In the book he describes how train driver Dan Gregory saw the tunnel collapse shortly before he was due to enter it on June 7, 2005. And a good deal of the rest of the book deals with how the management team dealt with the physical and financial repercussions of that event — which illustrates just how unpredictable running a railway can be, even when you have one of the best teams in the country on board.

It finishes with contributions from various people involved with the railway’s success from the earliest days, including, of course, a chapter from Adrian Shooter.

In it, he describes his work as a British Railways carriage and wagon inspector.

He writes: “I discovered in those days that Chiltern was always a piece of forgotten railway. It had been the Great Central Railway, but had then been taken over by the London and North Eastern Railway (LNER). However the LNER didn’t really want it, as it had more important railways running out of King’s Cross and Liverpool Street.

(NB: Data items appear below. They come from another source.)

Riboflavin metabolism in Lactiplantibacillus plantarum
Subsystem of Lactobacillus plantarum strain MHO2.4 (Tjmoutinho/Lactobacillus), a genome-scale metabolic model of Lactiplantibacillus plantarum. It holds 8 reactions and 6 genes.
The model file names no subsystems; reactions are grouped by the subsystem or pathway that their identifiers have in BiGG, VMH, KEGG or MetaCyc.

reaction | equation | compartment | EC | gene rule | PMID
rxn05040_c: D-ribulose 5-phosphate formate-lyase (L-3,4-dihydroxybutan-2-one 4-phosphate-forming) | D-Ribulose5-phosphate => Formate + H+ + 3-4-dihydroxy-2-butanone4-phosphate | cytosol | 4.1.99.12 | 1590_._336_._peg_._2835 and 1590_._336_._peg_._2835 | -
rxn03080_c: 5-amino-6-(D-ribitylamino)uracil butanedionetransferase | 4--1-D-Ribitylamino-5-aminouracil + 3-4-dihydroxy-2-butanone4-phosphate <=> 2 H2O + Phosphate + H+ + 6-7-Dimethyl-8--1-D-ribityllumazine | cytosol | 2.5.1.78 | 1590_._336_._peg_._2836 | -
rxn00048_c: 6,7-Dimethyl-8-(1-D-ribityl)lumazine:6,7-dimethyl-8-(1-D-ribityl)lumazine 2,3-butanediyltransferase | H+ + 2 6-7-Dimethyl-8--1-D-ribityllumazine => Riboflavin + 4--1-D-Ribitylamino-5-aminouracil | cytosol | 2.5.1.9 | 1590_._336_._peg_._2834 | -
rxn00392_c: ATP:riboflavin 5'-phosphotransferase | ATP + Riboflavin <=> ADP + FMN + H+ | cytosol | 2.7.1.26 | (1590_._336_._peg_._1859 or 1590_._336_._peg_._967) and (1590_._336_._peg_._1859 or 1590_._336_._peg_._967) | -
rxn00122_c: ATP:FMN adenylyltransferase | ATP + FMN => PPi + FAD | cytosol | 2.7.7.2 | (1590_._336_._peg_._1859 or 1590_._336_._peg_._967) and (1590_._336_._peg_._1859 or 1590_._336_._peg_._967) | -
rxn00300_c: GTP 7,8-8,9-dihydrolase (diphosphate-forming) | 3 H2O + GTP => PPi + Formate + 3 H+ + 2,5-Diamino-6-(5'-phosphoribosylamino)-4-pyrimidineone | cytosol | 3.5.4.25 | 1590_._336_._peg_._2835 | -
rxn02475_c: 2,5-Diamino-6-hydroxy-4-(5-phosphoribosylamino)-pyrimidine 2-aminohydrolase | H2O + H+ + 2,5-Diamino-6-(5'-phosphoribosylamino)-4-pyrimidineone => NH3 + 5-Amino-6--5-phosphoribosylaminouracil | cytosol | 3.5.4.26 | 1590_._336_._peg_._2833 and 1590_._336_._peg_._2833 | -
rxn02474_c: 5-amino-6-(5-phosphoribitylamino)uracil:NADP+ 1'-oxidoreductase | NADP + 5-Amino-6--5-phosphoribitylaminouracil <=> NADPH + H+ + 5-Amino-6--5-phosphoribosylaminouracil | cytosol | 1.1.1.193 | 1590_._336_._peg_._2833 or 1590_._336_._peg_._2833 | -

Genes: 1590_._336_._peg_._2835, 1590_._336_._peg_._1859, 1590_._336_._peg_._967, 1590_._336_._peg_._2836, 1590_._336_._peg_._2834, 1590_._336_._peg_._2833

“It then became Western region, but the Western region didn’t really want it because it went to Paddington. When I took it over it had become London Midland Region ,but London Midland Region then, as now, was always focused on the West Coast Main Line, and when they had a few spare minutes they would think about the Midland Main Line out of St Pancras.

“That left absolutely nothing for Marylebone .”

He adds: “I saw the opportunity to take a railway away from the sterile yoke of a nationalised industry.”

So now he runs a real railway as he always wanted to do. He also has his own private railway on which to run his precious Darjeeling Himalayan steam locomotive.